Stallions' defense spreads praise

July 31, 1995|By Gary Lambrecht | Gary Lambrecht,Sun Staff Writer

BIRMINGHAM, Ala. -- Baltimore Stallions halfback Charles Anthony said the credit should go to the defensive line. Linebacker O. J. Brigance, who spent the evening performing well at his old defensive end position, gave the highest praise to the backfield behind him.

The bottom line is that both parts of the Baltimore defense combined on a stellar performance in Saturday's 36-8 rout of the Birmingham Barracudas. It was a show that, besides putting Baltimore (4-1) alone atop the Canadian Football League's Southern Division for the first time this season, solidified the Stallions as the league's premier defense.

The Stallions have surrendered only 21 points in the past 10 quarters.

Birmingham (3-2) entered on a two-game winning streak, having scored 75 points in those victories behind quarterback Matt Dunigan. The Barracudas finished with a bruised run-and-shoot offense that produced only 10 first downs, 11 rushing yards and 150 total yards.

"To go in there and give up only eight points, the defense just did a spectacular job. That was the main part of what happened out there," Baltimore coach Don Matthews said.

"We've got a good defense, and our coaches did a great job of putting together a great game plan with a big-time pressure package."

The Stallions did nothing fancy. They countered Birmingham's one-back, five-receiver set by playing with six defensive backs and one fewer linebacker. They assigned their defensive backs to cover the Barracudas man-to-man all night and relied on a four-man rush to bother Dunigan.

"That's the way most teams will probably play them," Matthews said.

But most teams probably will not succeed as brilliantly as the Stallions did. They sacked Dunigan four times, intercepted him three times -- by three different defensive backs -- and overcame injuries and other problems while doing it.

Early in the second half, Baltimore lost rush end Elfrid Payton to an ejection for fighting after a Baltimore punt return. Later, cornerback Irv Smith departed with some lower back pain, although Smith did return. Cornerback Gary Wilkerson did not return after pulling his left hamstring in the fourth quarter.

No big deal. Cornerback Corris Ervin, just activated off the practice squad, stepped into Wilkerson's spot and played well, knocking down a deep pass as Dunigan tested him quickly. Brigance, originally penciled in to share time with strong-side end Grant Carter, ended up playing in Payton's spot for most of the second half and looked like the rush end who was one of Baltimore's most consistent players last year.

"We have athletes all over the field, guys everywhere who can step in," said Brigance, who sacked Dunigan in the end zone in the fourth quarter for a safety. "A lot of teams can't play that much man defense, but we have guys in the backfield who can cover one-on-one, and that gives us time to pressure the quarterback.

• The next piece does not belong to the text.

Gene lists read by software from the paper's tables and supplementary files (Rummagene). Names were converted to human gene symbols, whatever the organism studied; row order is not kept.

Genes (587): ABCA1, ABCD2, ABCF1, ACLY, ACTG1, ACTN1, ACTN4, ADK, ADRM1, AIMP1, AIP, ALCAM, ALDOA, ALYREF, AMPD2, ANXA1, ANXA2, ANXA3, ANXA4, ANXA5, ANXA8, AP2A1, AP2B1, APEX1, API5, APMAP, ARF3, ARF4, ARPC3, ARPC4, ASNS, ATP5ME, ATP5MG, ATP5PO, BAG2, BAG6, BAK1, BASP1, BAX, BCAP31, BID, BLOC1S1, BLVRB, BOLA2, BST2, BTF3, BUD31, BZW2, C12orf57, C1QBP, CALD1, CALR, CALU, CAND1, CAP1, CAPZB, CASP3, CASP7, CBR1, CBX3, CCAR1, CCN6, CCNA2, CCT6A, CDC37, CDC73, CDK1, CDK2, CDK3, CDK6, CDK7, CDK9, CDV3, CFDP1, CHAC2, CIRBP, CISD2, CKAP4, CKAP5, CLIC1, CLIC4, CLIP1, CLPP, CMBL, CNBP, CNN2, CNPY2, CNPY3, COASY, COPB1, COPE, COPG1, COPRS, COPS4, COPS5, COPZ1, COQ9, COTL1, COX5A, COX5B, COX6C, CPT1A, CRIP1, CRIP2, CRK, CSDE1, CSE1L, CSN3, CSNK2B, CSTF2, CUTA, CWC15, CYCS, DAB2, DAD1, DBNL, DCPS, DCTN1, DCTN2, DCUN1D5, DCXR, DDAH1, DDX1, DDX17, DDX21, DDX23, DDX24, DDX42, DDX5, DECR1, DEK, DENR, DFFA, DHX9, DIDO1, DMD, DPM3, DPY30, DRG1, DTD1, DUT, ECE1, ECH1, ECPAS, EDF1, EEF1A1, EEF1B2, EEF1G, EEF2, EFHD2, EGFR, EIF1, EIF3A, EIF3B, EIF3C, EIF3G, EIF3H, EIF3I, EIF3J, EIF3K, EIF3M, ELOB, ELOC, ELP5, EMD, EMG1, ENY2, ERCC1, ERH, ERP29, ERP44, ETFA, ETFB, EWSR1, EXOC4, FAF2, FDPS, FIS1, FKBP2, FKBP3, FKBP4, FLNA, FLNB, FOXK1, FUBP1, FUBP3, FUS, G3BP1, G3BP2, GALK1, GANAB, GATD3, GCN1, GCSH, GINS3, GINS4, GIPC1, GLRX5, GNL1, GOSR2, GRB2, GRHPR, GSE1, GSTK1, GSTM3, GSTO1, GTF2I, HCCS, HDDC2, HDGF, HEBP1, HGS, HIBCH, HINT1, HK1, HK2, HMGA1, HMGB1, HMGB2, HMGB3, HMOX2, HNRNPC, HNRNPD, HNRNPF, HNRNPK, HNRNPL, HNRNPR, HNRNPU, HPDL, HSD17B10, HSDL2, HSPA5, HSPA8, HSPA9, HSPB8, HUWE1, HYOU1, ICAM1, IDH3A, IGBP1, IMMT, INF2, INPPL1, IPO11, IPO4, IPO5, IPO7, IPO8, IPO9, ISG15, ISY1, JPT1, KHSRP, KIF11, KIF5B, KPNB1, KTN1, KYNU, L1CAM, LAMP1, LASP1, LDHA, LDHB, LETM1, LGMN, LHX8, LMAN2, LSM12, LSM3, LSM4, LSM5, LYAR, MADD, MAGOHB, MAP4, MAT2B, MATR3, MCM2, MCM3, MCM5, MCM6, MED4, MIF, MMAB, MPZL1, MRI1, MRM1, MSH2, MT-CYB, MTAP, MTDH, MTPN, MYG1, MYL6, MYO1E, MYOF, NAA50, NACA, NAGK, NASP, NCKAP1, NEDD8, NFS1, NGDN, NME1, NME2, NOLC1, NONO, NPM1, NPM3, NQO1, NQO2, NRDC, NSUN2, NTMT1, NUCKS1, NUDC, NUDT21, NUDT5, NUTF2, OAS3, OGA, OGFR, OGT, ORC6, OSGEP, OTUB1, P4HB, PA2G4, PABPN1, PALLD, PAM16, PARK7, PARP1, PAWR, PBK, PCBP1, PCBP2, PCLAF, PCNA, PCNP, PDCD5, PDCD6, PDE3A, PDIA6, PDS5A, PDXK, PEBP1, PELP1, PEX19, PFDN1, PFDN2, PFDN4, PFDN5, PGAM1, PGK1, PGM1, PGP, PHB1, PHB2, PHGDH, PIN1, PIN4, PIP, PKN1, PLIN2, PLIN3, PMPCB, PODXL, POLR1G, POLR2B, POLR2C, PPIA, PPIB, PPID, PPIF, PPIH, PPIL1, PPIL3, PPM1G, PPP1CA, PPP1CB, PPP1R13L, PPP1R2, PPP1R3A, PPT1, PQBP1, PRAF2, PRDX1, PRDX2, PRDX3, PRDX5, PRDX6, PRKDC, PRSS3, PSMD1, PSMD2, PSMD5, PSMD9, PSME1, PSME3, PSMG1, PSMG4, PTBP1, PTMA, PTMS, PTPA, PURB, PYCR2, QDPR, QKI, RAB10, RAB14, RAB1A, RAB5A, RAB5C, RAB6A, RAB7A, RAB8A, RAC1, RAN, RBBP4, RBM10, RBM28, RBM39, RBM4, RBX1, RCC1, RDH13, REEP5, RFC3, RFC4, RFC5, RHOA, RIDA, RMDN3, RNF40, ROCK2, RPA1, RPP38, RRAS, RRBP1, RRP12, RTN3, S100A6, S100P, SAE1, SAR1A, SARNP, SART3, SCP2, SDF2, SDSL, SEPTIN12, SEPTIN8, SET, SF3A1, SF3A3, SF3B1, SF3B2, SF3B5, SFXN1, SGTA, SIRT1, SKP1, SLIRP, SMC1A, SMC2, SMC3, SMC4, SND1, SNRPA, SNRPD1, SNRPD2, SNRPD3, SNX12, SNX3, SNX5, SPAG1, SPAG5, SPC24, SRA1, SRP14, SRP19, SRP72, SRPRB, SRRT, SRSF1, SRSF4, SRSF8, SRXN1, SSBP1, SSRP1, STIP1, STMN1, STRAP, STRN, STX10, STX12, STX16, SUGT1, SUMF2, SUMO1, SUMO3, SUPT6H, SURF2, SYK, SYMPK, TACC3, TBCA, TBCB, TBCC, TCEA1, TES, TFAM, TFRC, TIMM50, TIPRL, TJP2, TKT, TLN1, TMCO1, TMED9, TMX1, TNPO1, TOMM20, TOP2A, TOX4, TP53RK, TPD52L2, TPM2, TPM3, TPM4, TPR, TPT1, TPX2, TRIB1, TRIM28, TSFM, TSN, TSR1, TTC1, TUFM, TWF1, TXNL1, U2AF1, UBA1, UBAP2, UBE2C, UBE2I, UBE2K, UBE2M, UBE2N, UBE2T, UBL4A, UCHL5, UFD1, UPF1, UQCRH, UQCRQ, USO1, UTP23, VAMP3, VAMP8, VAPB, VASN, VASP, VBP1, VDAC1, VDAC2, VPS28, VTA1, WASF2, WBP11, WDR5, WDR70, XPO1, XRCC1, XRCC5, XRCC6, XRN2, XTBD1, YBX3, ZC3H4, ZNRF2, ZWINT, ZYX
Column: pone.0058456.s008.xls-3_No_Change_with_MG132-Unnamed_1

Paper: PMC3592840 (part 3 of 3)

That's a real asset."

Anthony begged to differ.

"I give all of the accolades to the defensive line. They made our job easier all night," he said. "With all the receivers they [Barracudas] use, they try to mix you up, get your defense thinking about too many things. The advantage is having a line like we have. It was just our night."

Baltimore's offense didn't exactly take a back seat. Behind running back Mike Pringle's season-high 137 rushing yards and Ham's three first-half touchdown passes, the Stallions scored the game's first 13 points, then rolled up 450 yards. "We executed just like it was drawn up," Pringle said.

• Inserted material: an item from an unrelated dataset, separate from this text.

Paper: PMC6258393
Source: Rummagene, which extracts columns of genes from supplementary tables. Genes are given as human symbols even where the study used another organism, and not in the table's order.

Column: 12917_2018_1695_MOESM1_ESM.xlsx-gene-Table_S1_The_up-_and_down-regulated_genes_in_the_chi-miR-3031_mimics_VS_negetive_control_groups
Caption: genes meeting the designated criteria of p values < 0.05 and |log2 FoldChange| > **1**  Table S1. The up and down-regulated genes in the chi-miR-3031 mimics VS. negative control groups. (XLSX 46 kb)
Genes (283): ABCA12, ABCB1, ABI3BP, ACER1, ADORA2B, AFMID, ANKRD35, ANKRD65, ANTXR2, ANXA13, AREG, ARHGEF19, ARVCF, ASPRV1, ATP1B2, ATP6V1B1, BARX2, BLNK, BMAL2, BNIP3, C1R, C1S, CA5B, CADM4, CALU, CCBE1, CCDC68, CCDC78, CCDC8, CCN2, CD320, CDH11, CDK5R1, CDSN, CEBPA, CFAP43, CHCHD6, CHST11, CIDEA, CLDN8, CNIH3, CORO1A, CPXM1, CRELD2, CRISPLD2, CSPG5, CTF1, CTLA4, CWH43, DGAT2, DHRS12, DLX2, DMKN, DNAAF3, DUSP5, DUSP6, EBF1, EBF4, EDNRA, EEPD1, EFEMP1, EGFL6, ELF5, EMB, EMP3, ENPP3, EPHB6, EREG, ESM1, ETFBKMT, ETS1, F2RL1, FAM13C, FAM167A, FAM171A2, FCHO1, FGF5, FHIT, FMOD, FN3K, FOS, FOSL1, FOXQ1, FRAS1, FRMD4B, FST, FZD8, GABRP, GDF1, GNA14, GNAT1, GPNMB, GPR151, GRIA3, GRIN2C, HAAO, HAPLN3, HAS2, HAS3, HBEGF, HK2, HMGA2, HOXC6, HPSE, HSBP1L1, HSF4, HSP90B1, HSPA5, ID2, IGF2, IGFBP3, IGFBP5, IGSF9B, IL37, IRF8, ITGA2, ITGA7, KCNJ10, KCNK7, KCNN4, KLF6, KLHDC7A, KLHDC8B, KLHL22, KLHL38, KRT18, KRT19, KRT4, KRT79, LAMA3, LAMB3, LAMC2, LAMP3, LAPTM4B, LCP1, LHB, LIF, LSMEM1, LYAR, LYNX1, MAFB, MAFF, MANF, MAP2K6, MARCO, MATN4, MB, MFSD2A, MGAT3, MMP1, MMP13, MSC, MTAP, MTHFR, MYBPH, MYLIP, NAIP, NDRG1, NEDD9, NEURL1B, NKAIN1, NKIRAS1, NLRP6, NOC4L, NOXO1, NPW, NRG1, ODAD3, PAMR1, PAPLN, PDE6A, PDGFD, PEBP4, PGAM2, PHLDA1, PIK3R3, PITX3, PLAUR, PLK3, PLOD2, PMP22, POU2F3, PPM1N, PPP1R14A, PPP1R1B, PRDM12, PRKAR1B, PRKD1, PRKN, PROSER2, PRTFDC1, PRUNE2, PTGS2, PTHLH, PVR, PYURF, RAB19, RASAL1, RASGEF1C, REEP6, RFTN2, RGCC, RIMKLA, RMDN2, RORA, RORC, RRAGB, SACK1C, SACK1E, SACS, SARDH, SAT2, SCML4, SDK1, SELENBP1, SEMA7A, SERPINE1, SERPING1, SESN3, SHBG, SIGIRR, SLC16A3, SLC17A9, SLC22A16, SLC26A4, SLC2A3, SLC38A3, SLC39A2, SLC43A3, SLC9A9, SLCO4A1, SLFNL1, SLITRK6, SMPDL3B, SOCS3, SOSTDC1, SOX10, SOX11, SPATS1, SPRY4, ST3GAL5, STING1, SYNE4, TAF4B, TAGLN, TBXAS1, TCP11L1, TENT5B, TFPI2, TGFA, TGM3, TIMP3, TMEM158, TMEM59L, TMEM74, TMPRSS4, TNNI1, TPPP2, TRIM44, TRIM7, TRIOBP, TUBA1C, TUBB2A, UAP1L1, UBXN11, UCHL1, UNC5C, URB1, UROC1, USP43, VEGFC, VEGFD, VIPR1, WDR93, WNT10A, WNT2B, WNT3A, WNT5B, ZBTB47, ZBTB7C, ZCCHC24, ZNF580, ZNF703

Now it's on to the toughest leg of this 10-day road trip for the Stallions, who take on the powers of the Northern Division. On Wednesday, Baltimore will play in Edmonton, then will face undefeated Calgary on Sunday.

"This was a big test for us," Brigance said. "These next two games are really huge."

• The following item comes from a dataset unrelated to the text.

Column: 12020_2020_2523_MOESM8_ESM.xlsx-Sheet1-Table_S6_Three_class-specific_gene_lists
Caption: using VENNY 2.1 (Fig. 3), and this resulted in three class-specific gene lists (Table **S6**)  Supplementary Table S6
Genes (777): CLEC1B, CD3G, MORF4L2, RC3H1, ZNF22, DUSP14, ISG15, PDE6D, MLH3, MAU2, RBMS1, AEBP2, MARCKSL1, ELOVL7, MLEC, SORL1, MAP4K2, SAMD9L, LST1, HGD, UBE2D1, VPS26B, S100A11, PRPSAP2, GP9, SMIM1, AQR, GZMA, VAT1, SCGB1C2, CNN1, CISD2, SP2, NASP, XPR1, LGALS3, ATF7IP, HDAC3, IFI6, KAT2B, TPCN1, CCNC, MX1, RBM14, MCM7, TOMM22, NOTCH2, BCL2L1, MX2, SMARCB1, PAK2, TMEM245, RPL36AL, PKM, RPA1, DLGAP4, MYC, JOSD2, DAAM1, CTSS, LY96, CPNE1, CXCL8, SH2D2A, DDX17, ANKRD55, TBC1D10C, CACUL1, LILRB1, MAGT1, EPB42, ARF6, S1PR1, CRBN, BSG, USP8, BCL11A, RB1CC1, YIPF6, CSNK1D, TTC38, PSMD2, PLXNB3, ARLN, RRAS, TMEM109, VAMP2, CSF1R, BAK1, PAXX, PXN, LTB, FFAR2, DMTF1, EGLN3, DYM, WBP2, ANXA3, DDX39A, DCTN3, BAG4, ZC3HAV1, BANK1, EAPP, RPA2, SF3A3, RB1, EHD2, ITGB2, STIM1, KLHDC3, C19orf25, SERINC5, S100A6, TRAPPC4, PTK2B, CXCL5, TERF2IP, RC3H2, RBBP6, SCFD2, PDK2, H2BC4, YAF2, LAMTOR4, MLLT11, KLF10, P4HB, EEF2, TSTD1, NT5C3A, TAPBP, UBE2E3, ITPR2, ZNF385A, PLEKHO2, TMEM160, PPP6R2, EXOC7, NDEL1, MED16, NOMO1, TRIM38, HHEX, DOCK2, MS4A6A, GPS1, COP1, SRI, DRAP1, CYB561A3, USP47, ATP6V0A1, REEP3, CYFIP2, CNPPD1, GBP1, DHX29, ADAM8, CYBC1, MAP4, NIBAN1, MYD88, P2RY8, ACD, TAF12, ADGRG1, OFD1, CORO1B, MED13, LGALS12, TRIM35, LSP1, CRTAP, CNOT8, CAPN2, NGLY1, HIPK2, CD2, TMCO1, SASH3, H2BC5, LMAN2, SNX27, FGR, TZMP1, PDIA6, PIM1, LRPAP1, PRKCH, C16orf54, PNPLA6, SELPLG, BOD1L1, PCED1B, MYCBP2, CLIC3, ISCU, GLRX, RMND5B, MYO1F, UNK, PLAAT1, NREP, STRN4, RNF40, MSL1, DDX1, RUBCN, C1orf162, H2AC6, ANGPT1, PNMA1, PHF20, MSRB1, YBX1, BAG6, RYR2, VEZF1, PLCB2, SELENBP1, CSTB, FLAD1, UBAP2, RBL2, MVP, MRTFA, TAP1, CHST12, PDIA4, SEM1, ABAT, ATP6V1B2, CEBPD, SRRM2, PSMB3, CTSB, GUSB, LPAR5, NEK9, HP1BP3, TUBB4B, CELF1, CRYM, KCTD18, NXF1, GGA1, DCTD, TOR1A, RNF10, VSIG2, FLII, ATG16L2, FCRLA, ARID4A, VPS13A, XYLT2, SELENOK, RAD23A, LIMD2, MACROH2A1, MGME1, MECP2, TP53INP1, SLC75A1, CTSH, MLF2, ANXA1, INTS11, CALR, PCSK7, CAMP, DPP9, DENND1C, GOLGB1, TECPR2, PPT1, PLEKHJ1, TOM1, TOM1L2, CSRNP1, ADAR, CHMP2B, DGCR2, H2AC8, RELA, PPM1N, PHB2, OAS3, CRISPLD2, PKN1, CPNE5, YTHDF3, MIIP, RHOG, CDIP1, HSH2D, CCNY, THRB, TTC1, IL6R, NABP1, CEBPB, ADA2, CD300E, LMTK1, ITM2A, ZDHHC12, POLDIP2, RNH1, PPP1R10, PHF1, OGDH, ADAM19, LYPLA2, TTC39C, STARD7, MIS18BP1, DDAH2, ATG13, NT5M, GTF3C6, STX1A, FAM20B, PLOD1, RPF1, ATP5F1D, CACYBP, CXCL16, SEC13, NCF1, NPRL3, VWA8, SLAIN2, ADH5, ATF6, ABHD4, PPM1M, NOSIP, FAM3A, PRMT1, ARHGAP15, OAS2, KCNE3, GRHL1, PLSCR1, VNN2, HMGB1, UBE2W, HECA, PSMB9, STK17B, NFATC3, SAMHD1, SOCS3, HGS, GLIPR1, COPS6, CNTRL, ALOX5AP, CYTH1, BRWD3, CAPG, TMEM165, APRT, TADA3, CSNK1G3, CLPTM1, ARID5B, TMEM183A, IL1B, CDYL, SUPT5H, JAML, NDUFC1, INTS6, LILRA5, CSNK2A2, LY6E, PIGK, EIF3E, SNX2, CD6, CYSTM1, SYF2, CCND3, CCR7, PLXNB2, VTA1, TXNL4A, BAD, PNRC1, PLAUR, MDM4, H1-0, CASP1, TMEM63A, MAPKAP1, FLOT2, AIP, RPS6KB2, SUMF2, CD3E, RASSF5, UCK1, ING3, KLHDC2, MARCHF2, CD53, PGGT1B, RAB2A, TBC1D9B, DUSP1, MAP2K2, NFIB, ANKLE2, DDB1, COPG1, TMC6, UBL4A, TAL1, DOK3, CPPED1, ELP6, CDKAL1, ECHDC1, WWP1, NDUFS4, ADA, S100A12, HMG20B, TRIP11, SMARCA2, CNN2, RAMP3, THEMIS2, SLC25A1, MCRIP1, TSEN54, ARAP1, DMTN, FES, NUCB1, GRAMD1A, EHD1, LILRB2, SGTA, ALOX5, ARL15, SHKBP1, ACSS1, NLK, WRNIP1, SLC10A3, CLEC4E, QRICH1, SCOC, BIN1, IL1RN, IL10RA, KLHDC8B, GSS, DUSP23, NOP10, RILP, MAP2K3, TNNC2, TGFBI, GCA, PRF1, SSNA1, TSSC4, SDHC, ATM, LCN2, ANKRD12, RHBDD2, TMEM175, PTGER2, PLEKHF2, ERGIC2, TPR, APEH, MAP4K1, TBC1D15, IDH2, MAT2A, THEM5, CDK6, HM13, STX10, ALDH2, PRXL2C, MPST, TSPYL4, RBM6, LAMTOR2, SUSD3, ATP1A1, FRMD3, RHOH, PBX1, KCNAB2, N4BP2L1, CDC50A, KLF7, DENND5A, ZNF688, SAMD9, SLC43A2, ABHD17A, AKIRIN2, VKORC1L1, PTP4A3, MGAT4B, TKFC, SBNO1, BLVRB, CPEB4, NFKBIA, MED28, TLE3, WARS1, LSR, STAT2, CIAO1, TXNDC11, SGSH, POLR2B, SERPINI1, HCFC1, ATG12, ATG4B, CPT1A, GGTA1, IL7R, USB1, SDHD, KIAA0513, PSMB6, MPEG1, ZBED11, SEC62, MTM1, BEND2, GPATCH8, PIGT, FLNA, PPP1R12A, C5orf22, IPO11, AP1G1, NLRP1, SH3BP2, SUGT1, ROCK2, SIVA1, PRCC, ABI3, LUC7L3, SFXN3, EDEM1, RALGDS, VEPH1, TCEAL8, PIK3AP1, ZAP70, JCHAIN, SCAP, ACTN1, KDELR1, TAF3, GTF3C1, TNPO3, AP5Z1, LSM7, HMGN1, SLC39A3, CCDC28B, ANKDD1B, MIA3, SERPINE1, CASP6, APOL6, FCN1, CDC37, SRA1, ESYT1, SKP1, RNF139, TMEM127, PSMD11, CARMIL1, MPZL3, MRFAP1L1, CPAMD8, CPSF6, PILRA, SNX20, COA3, TIMM23, STYX, CD22, LMNA, AP1M1, BORCS6, HNRNPA1L3, ARHGAP27, PI4KB, NDST1, FRMD4B, FAM120AOS, DEFA3, RIC8A, ELF1, LSM10, TMEM158, CD4, STXBP2, SPCS3, IL27RA, PHPT1, SLC25A11, CHMP2A, HNRNPH2, TXNDC17, AHNAK, ILF3, AFTPH, KARS1, GSTM3, EBP, SHC1, APP, HMGN2, GSDMD, OSER1, PROSER1, GRB14, LILRA1, INPP5D, ADISSP, RBCK1, KMT2A, CHD9, LGALS9, UQCRHL, MCRS1, RBM25, SCYL1, IGFBP2, GNL1, ITCH, RNPS1, PREB, POMP, SCAND1, CASC3, C2orf68, SURF4, TJP2, NADSYN1, BHLHE40, ACAP1, LIMS1, RNF19A, IQSEC1, PPIB, CLEC2B, MRFAP1, GRN, MGRN1, GMFG, ZNF672, CDC5L, COMT, ARAF, USP31, EPRS1, HTT, S1PR5, CIRBP, PEPD, EIF3A, OSTM1, BTN3A2, HNRNPL, HNRNPH1, CHMP1A, NEK4, S100A9, EIF5B, SPON2, RAC2, CD36, COQ10B, TSEN34, PPP1R15A, TUBA1A, PSME2, PIN1, GPBP1, PDZD8, IL17RA, GABPB1, ACSS2, ERH, FAM81B, KLF3, TUFM, DDOST, COMMD10, GNAI3, PPCS, MTIF3, CD247, PIM2, TIPE1, PEAR1, PRNP, GDI1, HSD17B11, CCNL2, CMTM7, PRMT2IP, SYNGR2, BAZ2A, SYTL1, MGAT1, NCKAP1, VPS26A, SLC20A1, SNRPN, TRIR, DEDD2, LTA4H, PPM1L, SND1, HSPA4, XIRP2, EXOSC8, HSPA9, HVCN1, SEPTIN9, ZDHHC3, PPP1CC, LASP1, TGFBR3, TBPL1, PLD3, S100A10, ZFAND5, PPP3R1, NAA60, CDKN1A, TBC1D13, MARCKS, PICALM, TMF1, CREB5, ACAA1, TSPO, LAT2, GAMT, DNAJC8, NFAM1, NDUFA8, NSL1, FAM204A, DCK, GNB1, ROGDI, FOS, ATRAID, CYP20A1, CSGALNACT2, S100A8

NOTES: Matthews said he doesn't expect Wilkerson to play Wednesday. He also was upset at Payton for the flagrant foul that caused his ejection. "There's no excuse for it. A bad, bad decision. Certainly, the league will fine him a sizable amount." . . . In their four victories, the Stallions have outscored their opponents, 157-62. . . . Punter Josh Miller averaged 50.1 yards on nine punts and hit punts of 70, 65 and 58 in succession. . . . Linebacker Jason Bryant (sprained ankle) is questionable for the Edmonton game. Irv Smith (back) and offensive tackle Shar Pourdanesh (twisted right ankle) are expected to play.